La debilidad del Congreso
En política no hay casualidades. Desde antes de la llegada de Simón Bolívar al Perú, ya había comenzado una campaña de sus partidarios en contra del Congreso presidido por Javier Luna Pizarro, pues regla básica para que un líder concentre el poder político en sus manos es desprestigiar a la asamblea que reúne a los representantes de todas las provincias y, por tanto, comparte de forma natural los espacios de decisión política con el personaje que, en mérito al frágil humor electoral, ocupa la jefatura de gobierno.
La institución parlamentaria tiene siempre una baja aceptación en las encuestas, en la cuna de la democracia moderna la policía de calle tiene mejores resultados que la prestigiosa Cámara de los Comunes; las causas son variadas y han sido estudiadas por académicos de muchos países, pero se sintetizan en que un alcalde, ministro o jefe de gobierno puede ofrecer, proyectar, concretar e inaugurar obras tangibles, satisfaciendo necesidades reales de la población, mientras que la principal labor del parlamentario es negociar y acordar medidas políticas, a más importancia de ellas más necesidad de discreción. Ese rol no es comprendido cabalmente en los países con siglos de cultura política, mucho menos lo es en países con vena autoritaria.
Parte de la culpa de esa incomprensión la tiene nuestro propio Congreso, que a través de sucesivas composiciones ha ido olvidando su verdadero rol: el hacer política, convirtiéndose en un oficinista de tiempo completo que expone diariamente sus carencias ante la prensa, compitiendo con autoridades provistas de presupuesto, cobertura periodística e información especializada.
Es justo reconocer que ha sido atacado con reglas electorales que disminuyeron la calidad promedio de los congresistas, también con sesgos mediáticos que diariamente minan el escaso prestigio de la institución; con medidas cautelares que paralizaron sus atribuciones; y con sentencias que destruyeron la organización y disciplina de los grupos parlamentarios. Todo ello desalienta a que jóvenes graduados y profesionales exitosos decidan incorporarse a las listas parlamentarias pues, además, casi no hay partidos políticos serios y programáticos.

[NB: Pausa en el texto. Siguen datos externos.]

Column: Table_1.xlsx-S5-Unnamed_16
Genes (531): NT5DC2, TMEM97, DMXL2, CEP126, NKX2-3, EPHA7, HYCC2, NCOR2, RGL1, CITED2, ITM2A, DTD1, RIMKLB, ZEB2, PDGFD, PIERCE2, BCHE, C1orf115, TNFSF11, KCTD12, TLE4, CPVL, MCM8, LY96, F8, JAG2, ZNF439, MYC, TFEC, CDKN2C, DNASE1L3, HLA-DPA1, NBEA, NCF1, EDIL3, MKI67, KLRD1, ADISSP, FOLR1, RBP2, HLA-DRA, CCR2, PLAAT4, MPP1, FASN, MS4A6A, CHFR, CD1D, SCN3A, IGSF6, HLA-DOB, MCM7, CD1C, OLFML3, FERMT1, PROX1, PF4, SLC16A1, KLB, ZNF304, PCED1B, CPLX1, FAM169A, SCIN, GPSM2, GPR18, GLS2, GNAL, MPP7, GNG2, CLIP4, EPHA3, P2RY10, ADCY7, OXGR1, MS4A2, WNT5B, MR1, SMIM24, ABI3BP, HHIP, PHLPP2, GGTA1, AKR1C1, CD53, HYCC1, RHOH, ADORA2B, STC1, RAI2, DOCK10, MAGEA6, ODC1, ST3GAL5, RAD54B, VSIG4, ANK2, PLCB4, HOPX, COLEC12, RHOB, UBE2QL1, CPA3, IRF4, IL15, ARMCX1, RAD18, SMARCA2, STK17B, GIMAP1, ZNF682, TM4SF1, TTPA, MAGEA12, NETO2, PJA2, HLA-DMB, GLCCI1, MTMR11, P2RY8, NIBAN1, MICA, DCDC2, CFH, SLC52A3, P2RX7, PPP1R9A, EPHB2, TMCC3, MACC1, PRIMA1, SOX12, CD86, ATP6V1C2, COTL1, IFIH1, SERTAD4, SASH3, NR4A1, PIK3CD, VPREB3, CLEC2B, GPCPD1, LMBR1, ALDH1B1, SLC4A2, KAT2B, CHST5, SELENOP, SLC27A4, H2AC6, STON1, CSTA, IL18BP, RBM24, CX3CR1, CHRM3, XRN2, ISL1, MEST, TNFRSF17, A2M, RCC1, DOCK8, TRAF3IP3, TMEM140, DPYD, CD8A, STYK1, TYROBP, ZHX1, MAP3K20, FZD1, FOXN3, HACD4, HPGD, CDCA4, N4BP2L1, RBCK1, FCER1A, C16orf54, AGO2, SOS2, NR2F1, PLPP1, MS4A4A, PSMB9, GSDME, GIMAP2, STRIP2, CLDN2, LTB, MPEG1, PIWIL2, MAN1C1, IQGAP2, CHIC1, RORA, CPED1, BEX3, MBNL3, ODAM, PUS7, TRERF1, RASSF5, HSD17B2, ANKRD13B, MACROD2, NLRC3, TMEM74B, LZTS3, DEFA5, VAMP1, PRKAR2B, CCL19, SNAI2, OCA2, AMPD1, MIPOL1, LGR5, FCMR, RFX6, CCL5, H2AC25, PRRG4, DAPP1, PRKG1, SLC5A6, PARP8, LRP8, FAM110C, FCRL3, SPMIP4, KCNMB4, CGREF1, TMEM200A, SAMD3, LCN15, PRLR, CSF2RB, ARHGEF6, CENPB, DHX33, JAML, PRKD1, CD2, CHP2, GPR171, PIK3AP1, MET, ARHGAP25, CCR7, KLHDC1, LNX1, GZMK, RCBTB2, CAPN6, NPTX2, HMGN5, ALKAL2, CLIC2, CYTIP, FEZ1, IFI16, BTN3A1, CHRDL1, ZNF329, RNF43, MS4A1, ADA2, OLFML1, IRX2, LDLRAD4, TCEAL7, LIFR, PGM5, SULT2B1, LMO4, SLC41A2, CDC25A, SAMSN1, SLC39A10, PSME3, FGL2, POLD2, GATM, NCKAP1L, COL4A5, HSD17B6, BOK, COL4A6, CHST4, SNRPB, PLEKHB1, GALNT6, PAPLN, IGDCC4, CLEC10A, FABP6, LCN2, IL10RA, LIPG, CXCR4, SNX10, DPP4, CYBRD1, ANKRD44, CEP85L, APC, TLR7, C1RL, CDC45, FCGR2B, ERI3, SULT1A1, TOP1MT, ARHGAP9, ZSCAN18, ARSB, EVI2A, ARSL, SERPING1, EPDR1, TRAT1, SPON1, C3, GCNT2, IRS1, SETBP1, CH25H, LARGE2, CD96, GIMAP6, KLHL6, RNF144B, SYNJ1, C1orf21, RBMS3, ZNF350, HPDL, GPR34, PLSCR4, CD19, PCCA, ERVMER34-1, PRKCB, CR1, PTPN22, KLF12, PCBD1, INSM1, TSPYL5, ITGAL, WLS, RNASEL, CNRIP1, CD48, SLAMF8, ABCF2, FOXF2, CPQ, GRAMD1C, ACTR3B, ARHGAP30, UBAP2L, PDGFC, EAF2, VCAM1, MELTF, HLA-DPB1, UBE2E2, SLC25A20, HCLS1, CEMIP, CNTN3, SSBP2, KCNMA1, KRT80, APCDD1, APOBEC3G, GPRIN3, SCGN, TKTL1, HOXB13, ZNF274, NAPEPLD, IFFO2, ANKRD40CL, SCARA5, SLAMF7, NLGN4X, KICS2, GHR, MAFB, BLNK, PDE5A, MRPS26, ZDHHC9, MRPL38, IL16, SLC2A1, SKIC3, LY86, PSMF1, WIPF1, IGFBP2, DAPK1, SPIB, PBX1, ST8SIA4, PFN2, BMP2, HLA-DOA, PTGDR, MYO5A, ABCE1, FZD3, HSPA4L, GZMA, RNASE6, FOXP2, SULT1C2, MYEOV, CES2, SULT1A2, ADAMDEC1, ZNRF3, SLC8A1, TMEM35A, NKD1, GPRC5A, PVRIG, FNBP1, GIMAP8, E2F5, ENPP2, AKR1C3, CDC25B, LRRK2, ATP2C2, C1S, PPM1K, CD52, RTN1, GNG4, ANKEF1, AIM2, DEFA6, NUMB, GAL, GIMAP7, ZNF506, PLXNC1, KIF5C, SCARB1, CARD16, DPEP1, CD69, NCAM1, LIX1L, NECTIN3, TGFBI, HLA-DMA, FOSL1, PTPRN2, ANPEP, CD84, THEMIS, TENT5C, TMEM52, RTP4, ITPR1, GMFG, KLRB1, KYNU, PAX5, EVI2B, PRSS23, INTS6L, HOXD1, MSX2, CENPU, HOXA5, EIF4E3, LAT2, SLC38A6, FAM3B, ELL2, PLEKHH2, AGTR1, IFIT2, CXCL13, HAS3, ESF1, PLK1, FHL1, RGS17, TNFSF13B, ADH1A, CTPS1, MAF, DENND5B, CYSLTR1, TEP1, PDE7B, EFHC2, CCL20, AXIN2, TLR8, RBM43, HDAC9, CCDC69, ANO5, NR3C1, TIAM2, ERRFI1, STAP1, FAM229B, NPL, GDF15, TAGAP, DOCK2, TMEM220, THRB, RCAN2, MS4A8, PDGFRA, FLI1, GSTA1, TIAM1, AKR1B10
Column: NIHMS62608-supplement-Supplementary_Table_1.xlsx-outfile_out_mergeddirect5Kandpr-other_genes
Caption: start site (TSS). All regions falling within a gene-coding region were also automatically annotated (**Supplementary Table 1**)
Genes (617): AAMDC, AAMP, AANAT, AARS1, ABCB4, ABCD1, ABHD16A, ACBD4, ACBD5, ACHE, ACOT7, ACP2, ACSL5, ACSS1, ACSS2, ACTG1, ACVR1C, ADAMTS9, ADAMTSL4, ADAR, ADGRF3, ADPRS, AGRN, AIPL1, AKAP1, AMPD1, ANGPT1, ANKRD30BL, ANKRD33, ANKRD39, ANKRD53, ANKS1B, ANXA13, AP4B1, AP4E1, APH1A, APOBEC3F, APOL1, APOL2, APOL3, ARFGAP1, ARHGAP17, ARHGAP25, ARHGAP45, ARHGAP5, ARID4B, ARMC10, ARNT, ASB4, ASCC3, ASNS, ATG101, ATP2B4, ATP5MF, ATRIP, ATXN7, ATXN7L1, BAALC, BAGE5, BANP, BAZ1A, BBC3, BCAM, BCAP29, BCAS3, BCAS4, BCL2L1, BCL7B, BEGAIN, BEND7, BIN1, BIRC3, BLVRA, BLVRB, BNIPL, BTN3A1, BTN3A2, BTN3A3, C11orf68, C16orf46, C19orf12, C21orf91, CA12, CACNA1E, CACNA1F, CACYBP, CADPS, CALCOCO2, CALM3, CAPG, CARD6, CASP7, CASP8, CBLL1, CCDC34, CCNT2, CD200R1L, CD274, CD40, CD47, CD79B, CD82, CDC123, CDC27, CDC42SE1, CDC50A, CDK18, CEACAM1, CELF3, CENPN, CERS2, CFAP418, CFAP69, CFLAR, CHD8, CHFR, CIART, CINP, CIRSR, CLDN12, CLDN15, CLEC16A, CLIC5, CLSPN, CMPK2, COPB1, COPS6, CPT1A, CPVL, CRBN, CREM, CROT, CSDE1, CSF1, CSHL1, CSRNP2, CTCFL, CYB561, CYBA, CYP19A1, CYP24A1, CYP3A4, CYP3A7-CYP3A51P, CYTH1, DAXX, DBF4, DCLRE1C, DCTN4, DDHD1, DDO, DDR1, DDX3X, DDX42, DDX54, DEFB121, DENND2C, DERL1, DGLUCY, DHRS2, DHX36, DHX58, DIO1, DMTF1, DMXL2, DNAAF2, DNM2, DPYSL2, DTNA, DUS2, DUSP10, DUX4, E2F3, EBAG9, ECM1, EDN1, EFHC1, EIF2AK2, EIF4E3, ELF3, ELK4, EML1, ENG, ENSA, ENTREP3, EQTN, ERAP1, ERAP2, ETV7, FAM111A, FAM186B, FAM227B, FANK1, FASTKD2, FBXL5, FBXO22, FBXO45, FBXO7, FGG, FITM1, FKBP11, FLT3LG, FMR1, FOLR2, FOXP1, FRG1, FRG2C, FYTTD1, FZD6, GABPB1, GANC, GATAD1, GBA1, GCH1, GDI2, GDPD1, GDPD3, GEMIN7, GK, GLRX2, GNAI3, GNAS, GOPC, GOSR2, GPATCH11, GPBP1, GPHRA, GRB2, GRK6, GSDMD, GSTM2, GSTO1, GUK1, GXYLT1, H2AZ2, H2BC12, H2BC13, H3C11, H3C6, HAS2, HAX1, HDAC7, HEATR4, HELZ2, HERC6, HIPK1, HMGCS1, HNRNPD, HOXC9, HOXD10, HOXD12, HPCAL1, HSDL2, HTATIP2, HYI, ICAM2, IFI35, IFI6, IFIT1, IFIT3, IFITM3, IFRD1, IGF2BP2, IGFBP3, IGFLR1, IL12RB1, IL15, IL15RA, IL17RC, IL18BP, IL7, ILK, INSL3, INVS, ITGA3, ITPR1, ITPRIPL2, JADE1, JMJD6, JOSD1, KARS1, KBTBD4, KCNK10, KCNMA1, KHNYN, KIAA0040, KIAA0232, KIF13A, KLF10, KLHDC9, KLHL18, KRTAP1-1, KRTCAP3, LARP7, LATS1, LCAT, LEMD3, LIF, LIMD2, LINS1, LMLN, LMNA, LRCH1, LRCH4, LRCOL1, LRRC32, LRWD1, LTA4H, LUC7L2, LY6E, LYSMD1, LYSMD2, MAN2B2, MAP3K3, MARCKSL1, MAX, MCL1, MDK, MDM4, ME2, ME3, MED15, MED24, MELTF, MFSD12, MGRN1, MINDY1, MKS1, MOB3C, MOV10, MRPL22, MRPS21, MRPS33, MS4A1, MST1R, MTIF3, MTMR11, MUC20, MX1, MYG1, MYL12A, MYL4, MYO1A, MYO5A, MYOT, MZB1, N4BP2L1, N4BP2L2, NAPEPLD, NBPF15, NCF2, NCOA3, NDRG4, NEDD1, NEDD9, NFATC2, NFIC, NHLRC2, NHP2, NLE1, NMT1, NOTCH2, NR1D2, NR3C1, NSD1, NSMCE2, NT5C3A, NTNG1, NUB1, NUDCD1, NUDT16, NUDT4, NUDT8, NUP107, NUSAP1, NXPE3, OAS1, OAS2, OGFOD3, OGFR, OR2B2, ORC4, ORMDL1, OTUD4, PARP10, PARP2, PARP3, PARP9, PATL2, PCDHA5, PCGF5, PCK2, PCNA, PDCD4, PDE4DIP, PDIA2, PHACTR2, PHLDA3, PILRA, PLA1A, PLAU, PLAUR, PLCG1, PLCXD2, PLEKHA4, PLOD3, PLPP1, PMF1-BGLAP, POGZ, POLR1B, PPIL3, PPM1E, PPP2R2A, PPP4R4, PRAF2, PRELID3B, PRICKLE1, PRKD2, PRR29, PSMA3, PSMA4, PSMA5, PSMB1, PSMB2, PSMB5, PSMB9, PSMC5, PSME1, PSME2, PSMF1, PSMG4, PTBP1, PTK2, PTPN22, PTPN3, PTPRCAP, PTPRN2, PTRH2, PURA, RAB13, RAB1A, RAB24, RAB35, RAB5IF, RAD51B, RAD51C, RAPGEF3, RASA4, RBCK1, RBM41, RDH11, RFC2, RFX5, RNF111, RNF19A, RNF19B, RNF213, RNF34, RORC, RPL13, RPL38, RPS3, RTEL1, RUFY4, RUNDC3B, RUNX1, RXFP2, SAA1, SACK1A, SAMD9, SAR1A, SCARB2, SCG3, SCRN2, SELENOS, SEMA3E, SEMA6C, SERPINA1, SERPINE1, SET, SETDB1, SFI1, SH2B2, SH2D4B, SHC1, SIKE1, SIL1, SIN3A, SIPA1, SKA2, SLBP, SLC12A5, SLC13A2, SLC15A3, SLC22A5, SLC25A22, SLC25A24, SLC25A32, SLC27A2, SLC2A5, SLC33A1, SLC37A3, SLC39A11, SLC6A6, SMARCAL1, SMARCD3, SMG7, SMIM5, SMPDL3B, SMURF1, SNX16, SNX3, SNX6, SP1, SP140, SPATA7, SRI, SRP54, SSBP1, SSUH2, ST6GAL1, STAT1, STEAP4, STMN3, STRIP1, STX10, STX16, STX5, SULF2, SUMO2, SYNCRIP, SYNJ2BP-COX16, SYPL1, SYS1, SYT6, TACC1, TBC1D31, TBC1D5, TBX2, TDRKH, TEKT4, TESPA1, TFAP2A, TGFBRAP1, TINF2, TIPARP, TIPE2, TMED7-TICAM2, TMEM131L, TMEM216, TMEM219, TMEM223, TMEM51, TNFRSF25, TNFSF10, TNIP3, TOGARAM1, TPBG, TRAF1, TRAF2, TRAFD1, TRAPPC14, TRIB2, TRIM14, TRIM26, TRIM33, TRIM37, TRIM72, TRRAP, TSEN2, TSGA10, TSHR, TSSK6, TSTD1, TUBB, TUBD1, TUFT1, TXNRD1, UBE2D3, UBE2L6, UBFD1, UBR2, UGT3A2, USP17L17, USP17L24, USP8, VAMP5, VAPB, VIPR1, VPS13C, VPS54, VPS72, WARS1, WDHD1, WDR73, WFDC6, WWC1, XAF1, XIAP, XKR3, XPO6, XRN1, YWHAZ, ZAN, ZBTB18, ZC3HAV1, ZDHHC14, ZFP36L1, ZFP36L2, ZHX1, ZKSCAN3, ZMYM5, ZMYND8, ZNF3, ZNF524, ZNF583, ZNF718, ZSCAN26

Column: NIHMS62608-supplement-Supplementary_Table_1.xlsx-outfile_out_mergeddirect5Kandpr-other_genes_1
Caption: start site (TSS). All regions falling within a gene-coding region were also automatically annotated (**Supplementary Table 1**)
Paper: PMC8975873
Gene lists read by software from the paper's tables and supplementary files (Rummagene). Names were converted to human gene symbols, whatever the organism studied; row order is not kept.

Column: 41598_2022_Article_9509.nxml--Gene_symbols
Caption: GK, SI, APN and housekeeping gene YWAHZ were specifically designed or based on published literature8,9,16,**3**  Primers used for real-time PCR analysis of chicken embryonic tissues (Gallus species)EAATPepT1LAT1CAT1gLAT2GYS2G6PC2GKPEPCK-CPEPCK-MSGLT1SLC2A2SLC2A5FBP1SIAPNFASNFADS1SCDYWAHZ
Genes (14): ANPEP FADS1 FASN FBP1 G6PC2 GK GYS2 PCK1 PCK2 SCD SI SLC2A2 SLC2A5 SLC5A1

Quienes ocupan hoy los espacios de decisión que corresponden al Congreso repiten el mantra de su falta de legitimidad, según esos oportunistas, puede reformar la Constitución para hacer elecciones con las mismas reglas que nos han llevado al desastre, pero no puede hacer una reforma política o elegir un Defensor del Pueblo; es fácil entonces identificar a los principales responsables de la actual situación.
Fortalecer la democracia constitucional pasa por respetar al Congreso, promoviendo el retorno de partidos renovados que puedan presentar candidatos con formación en las próximas elecciones.